__What needs to be done__
Transcribe the records word for word, beginning with the first line and ending with the line that contains "Acetoacetyl-[acp] <=> (3R)-3-Hydroxybutanoyl-[acyl-carrier"; include nothing else.

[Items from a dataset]
A KEGG organism pathway
Organism: Leucobacter tenebrionis (Prokaryotes > Bacteria > Actinomycetota > Leucobacter)

## Reaction sequence 1
(1) Acetyl-CoA <=> Malonyl-CoA. ATP + Acetyl-CoA + HCO3- <=> ADP + Orthophosphate + Malonyl-CoA (R00742, EC 6.4.1.2). Catalysed by acetyl-CoA/propionyl-CoA/long-chain acyl-CoA carboxylase, biotin carboxylase, biotin carboxyl carrier protein: KVY00_00160, KVY00_07115.
(2) Malonyl-CoA => Malonyl-[acyl-carrier protein]. Malonyl-CoA + Acyl-carrier protein <=> CoA + Malonyl-[acyl-carrier protein] (R01626, EC 2.3.1.39). Catalysed by [acyl-carrier-protein] S-malonyltransferase: KVY00_01390.
(3) From the substrate of step 1: Acetyl-CoA => Acetyl-[acyl-carrier protein]. Reaction R01624. No gene of this genome is placed on this step.
(4) Acetyl-[acyl-carrier protein] + Malonyl-[acyl-carrier protein] => Acetoacetyl-[acp]. Acetyl-[acyl-carrier protein] + Malonyl-[acyl-carrier protein] <=> Acetoacetyl-[acp] + CO2 + Acyl-carrier protein (R04355, EC 2.3.1.179). Catalysed by 3-oxoacyl-[acyl-carrier-protein] synthase II: KVY00_01405.
Alternative to steps 3-4: Acetyl-CoA + Malonyl-[acyl-carrier protein] => Acetoacetyl-[acp]. Acetyl-CoA + Malonyl-[acyl-carrier protein] <=> Acetoacetyl-[acp] + CoA + CO2 (R10707, EC 2.3.1.180). Catalysed by 3-oxoacyl-[acyl-carrier-protein] synthase III: KVY00_01395.

## Further reactions
Acetoacetyl-[acp] <=> (3R)-3-Hydroxybutanoyl-[acyl-carrier protein]. (3R)-3-Hydroxybutanoyl-[acyl-carrier protein] + NADP+ <=> Acetoacetyl-[acp] + NADPH + H+ (R04533, EC 1.1.1.100). Catalysed by 3-oxoacyl-[acyl-carrier protein] reductase: KVY00_00350, fabG (KVY00_00615), KVY00_08970, KVY00_11425.
Butyryl-[acp] + Malonyl-[acyl-carrier protein] => 3-Oxohexanoyl-[acp]. Butyryl-[acp] + Malonyl-[acyl-carrier protein] <=> 3-Oxohexanoyl-[acp] + CO2 + Acyl-carrier protein (R04952, EC 2.3.1.179). Catalysed by 3-oxoacyl-[acyl-carrier-protein] synthase II: KVY00_01405.
3-Oxohexanoyl-[acp] <=> (3R)-3-Hydroxyhexanoyl-[acyl-carrier protein]. (3R)-3-Hydroxyhexanoyl-[acyl-carrier protein] + NADP+ <=> 3-Oxohexanoyl-[acp] + NADPH + H+ (R04953, EC 1.1.1.100). Catalysed by 3-oxoacyl-[acyl-carrier protein] reductase: KVY00_00350, fabG, KVY00_08970, KVY00_11425.
Hexanoyl-[acp] + Malonyl-[acyl-carrier protein] => 3-Oxooctanoyl-[acp]. Hexanoyl-[acp] + Malonyl-[acyl-carrier protein] <=> 3-Oxooctanoyl-[acp] + CO2 + Acyl-carrier protein (R04957, EC 2.3.1.179). Catalysed by 3-oxoacyl-[acyl-carrier-protein] synthase II: KVY00_01405.
3-Oxooctanoyl-[acp] <=> (3R)-3-Hydroxyoctanoyl-[acyl-carrier protein]. (3R)-3-Hydroxyoctanoyl-[acyl-carrier protein] + NADP+ <=> 3-Oxooctanoyl-[acp] + NADPH + H+ (R04536, EC 1.1.1.100). Catalysed by 3-oxoacyl-[acyl-carrier protein] reductase: KVY00_00350, fabG, KVY00_08970, KVY00_11425.
Octanoyl-[acp] + Malonyl-[acyl-carrier protein] => 3-Oxodecanoyl-[acp]. Octanoyl-[acp] + Malonyl-[acyl-carrier protein] <=> 3-Oxodecanoyl-[acp] + CO2 + Acyl-carrier protein (R04960, EC 2.3.1.179). Catalysed by 3-oxoacyl-[acyl-carrier-protein] synthase II: KVY00_01405.
3-Oxodecanoyl-[acp] <=> (3R)-3-Hydroxydecanoyl-[acyl-carrier protein]. (3R)-3-Hydroxydecanoyl-[acyl-carrier protein] + NADP+ <=> 3-Oxodecanoyl-[acp] + NADPH (R04534, EC 1.1.1.100). Catalysed by 3-oxoacyl-[acyl-carrier protein] reductase: KVY00_00350, fabG, KVY00_08970, KVY00_11425.
Decanoyl-[acp] + Malonyl-[acyl-carrier protein] => 3-Oxododecanoyl-[acp]. Decanoyl-[acp] + Malonyl-[acyl-carrier protein] <=> 3-Oxododecanoyl-[acp] + CO2 + Acyl-carrier protein (R04963, EC 2.3.1.179). Catalysed by 3-oxoacyl-[acyl-carrier-protein] synthase II: KVY00_01405.
3-Oxododecanoyl-[acp] <=> (3R)-3-Hydroxydodecanoyl-[acyl-carrier protein]. (3R)-3-Hydroxydodecanoyl-[acyl-carrier protein] + NADP+ <=> 3-Oxododecanoyl-[acp] + NADPH + H+ (R04964, EC 1.1.1.100). Catalysed by 3-oxoacyl-[acyl-carrier protein] reductase: KVY00_00350, fabG, KVY00_08970, KVY00_11425.
Dodecanoyl-[acyl-carrier protein] + Malonyl-[acyl-carrier protein] => 3-Oxotetradecanoyl-[acp]. Dodecanoyl-[acyl-carrier protein] + Malonyl-[acyl-carrier protein] <=> 3-Oxotetradecanoyl-[acp] + CO2 + Acyl-carrier protein (R04726, EC 2.3.1.179). Catalysed by 3-oxoacyl-[acyl-carrier-protein] synthase II: KVY00_01405.
3-Oxotetradecanoyl-[acp] <=> (3R)-3-Hydroxytetradecanoyl-[acyl-carrier protein]. (3R)-3-Hydroxytetradecanoyl-[acyl-carrier protein] + NADP+ <=> 3-Oxotetradecanoyl-[acp] + NADPH + H+ (R04566, EC 1.1.1.100). Catalysed by 3-oxoacyl-[acyl-carrier protein] reductase: KVY00_00350, fabG, KVY00_08970, KVY00_11425.
Tetradecanoyl-[acp] + Malonyl-[acyl-carrier protein] => 3-Oxohexadecanoyl-[acp]. Tetradecanoyl-[acp] + Malonyl-[acyl-carrier protein] <=> 3-Oxohexadecanoyl-[acp] + CO2 + Acyl-carrier protein (R04968, EC 2.3.1.179). Catalysed by 3-oxoacyl-[acyl-carrier-protein] synthase II: KVY00_01405.
3-Oxohexadecanoyl-[acp] <=> (3R)-3-Hydroxypalmitoyl-[acyl-carrier protein]. (3R)-3-Hydroxypalmitoyl-[acyl-carrier protein] + NADP+ <=> 3-Oxohexadecanoyl-[acp] + NADPH + H+ (R04543, EC 1.1.1.100). Catalysed by 3-oxoacyl-[acyl-carrier protein] reductase: KVY00_00350, fabG, KVY00_08970, KVY00_11425.
Hexadecanoic acid => Palmitoyl-CoA. ATP + Hexadecanoic acid + CoA <=> AMP + Palmitoyl-CoA + Diphosphate (R01280, EC 6.2.1.3). Catalysed by long-chain-fatty-acid---CoA ligase: KVY00_15185.
Acyl-[acyl-carrier protein] + Malonyl-[acyl-carrier protein] => 3-Oxoacyl-[acyl-carrier protein]. Acyl-[acyl-carrier protein] + Malonyl-[acyl-carrier protein] <=> 3-Oxoacyl-[acyl-carrier protein] + CO2 + Acyl-carrier protein (R02768, EC 2.3.1.179). Catalysed by 3-oxoacyl-[acyl-carrier-protein] synthase II: KVY00_01405.
3-Oxoacyl-[acyl-carrier protein] <=> (3R)-3-Hydroxyacyl-[acyl-carrier protein]. (3R)-3-Hydroxyacyl-[acyl-carrier protein] + NADP+ <=> 3-Oxoacyl-[acyl-carrier protein] + NADPH + H+ (R02767, EC 1.1.1.100). Catalysed by 3-oxoacyl-[acyl-carrier protein] reductase: KVY00_00350, fabG, KVY00_08970, KVY00_11425.
Hexadecanoyl-[acp] + Malonyl-[acyl-carrier protein] => 3-Oxostearoyl-[acp]. Hexadecanoyl-[acp] + Malonyl-[acyl-carrier protein] <=> 3-Oxostearoyl-[acp] + Acyl-carrier protein + CO2 (R07762, EC 2.3.1.179). Catalysed by 3-oxoacyl-[acyl-carrier-protein] synthase II: KVY00_01405.
3-Oxostearoyl-[acp] <=> (3R)-3-Hydroxyoctadecanoyl-[acyl-carrier protein]. 3-Oxostearoyl-[acp] + NADPH + H+ <=> (3R)-3-Hydroxyoctadecanoyl-[acyl-carrier protein] + NADP+ (R07763, EC 1.1.1.100). Catalysed by 3-oxoacyl-[acyl-carrier protein] reductase: KVY00_00350, fabG, KVY00_08970, KVY00_11425.
Long-chain fatty acid => Long-chain acyl-CoA. ATP + Long-chain fatty acid + CoA <=> AMP + Diphosphate + Long-chain acyl-CoA (R00390, EC 6.2.1.3). Catalysed by long-chain-fatty-acid---CoA ligase: KVY00_15185.

## Other genes on the map
KVY00_01400: acyl carrier protein [K02078]

This pathway is Fatty acid biosynthesis - Leucobacter tenebrionis.
KEGG pathway ltn00061
Class: Metabolism > Lipid metabolism

## Modules complete in this genome
beta-Oxidation, acyl-CoA synthesis (M00086)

__Exercise result__
A KEGG organism pathway
Organism: Leucobacter tenebrionis (Prokaryotes > Bacteria > Actinomycetota > Leucobacter)

## Reaction sequence 1
(1) Acetyl-CoA <=> Malonyl-CoA. ATP + Acetyl-CoA + HCO3- <=> ADP + Orthophosphate + Malonyl-CoA (R00742, EC 6.4.1.2). Catalysed by acetyl-CoA/propionyl-CoA/long-chain acyl-CoA carboxylase, biotin carboxylase, biotin carboxyl carrier protein: KVY00_00160, KVY00_07115.
(2) Malonyl-CoA => Malonyl-[acyl-carrier protein]. Malonyl-CoA + Acyl-carrier protein <=> CoA + Malonyl-[acyl-carrier protein] (R01626, EC 2.3.1.39). Catalysed by [acyl-carrier-protein] S-malonyltransferase: KVY00_01390.
(3) From the substrate of step 1: Acetyl-CoA => Acetyl-[acyl-carrier protein]. Reaction R01624. No gene of this genome is placed on this step.
(4) Acetyl-[acyl-carrier protein] + Malonyl-[acyl-carrier protein] => Acetoacetyl-[acp]. Acetyl-[acyl-carrier protein] + Malonyl-[acyl-carrier protein] <=> Acetoacetyl-[acp] + CO2 + Acyl-carrier protein (R04355, EC 2.3.1.179). Catalysed by 3-oxoacyl-[acyl-carrier-protein] synthase II: KVY00_01405.
Alternative to steps 3-4: Acetyl-CoA + Malonyl-[acyl-carrier protein] => Acetoacetyl-[acp]. Acetyl-CoA + Malonyl-[acyl-carrier protein] <=> Acetoacetyl-[acp] + CoA + CO2 (R10707, EC 2.3.1.180). Catalysed by 3-oxoacyl-[acyl-carrier-protein] synthase III: KVY00_01395.

## Further reactions
Acetoacetyl-[acp] <=> (3R)-3-Hydroxybutanoyl-[acyl-carrier protein]. (3R)-3-Hydroxybutanoyl-[acyl-carrier protein] + NADP+ <=> Acetoacetyl-[acp] + NADPH + H+ (R04533, EC 1.1.1.100). Catalysed by 3-oxoacyl-[acyl-carrier protein] reductase: KVY00_00350, fabG (KVY00_00615), KVY00_08970, KVY00_11425.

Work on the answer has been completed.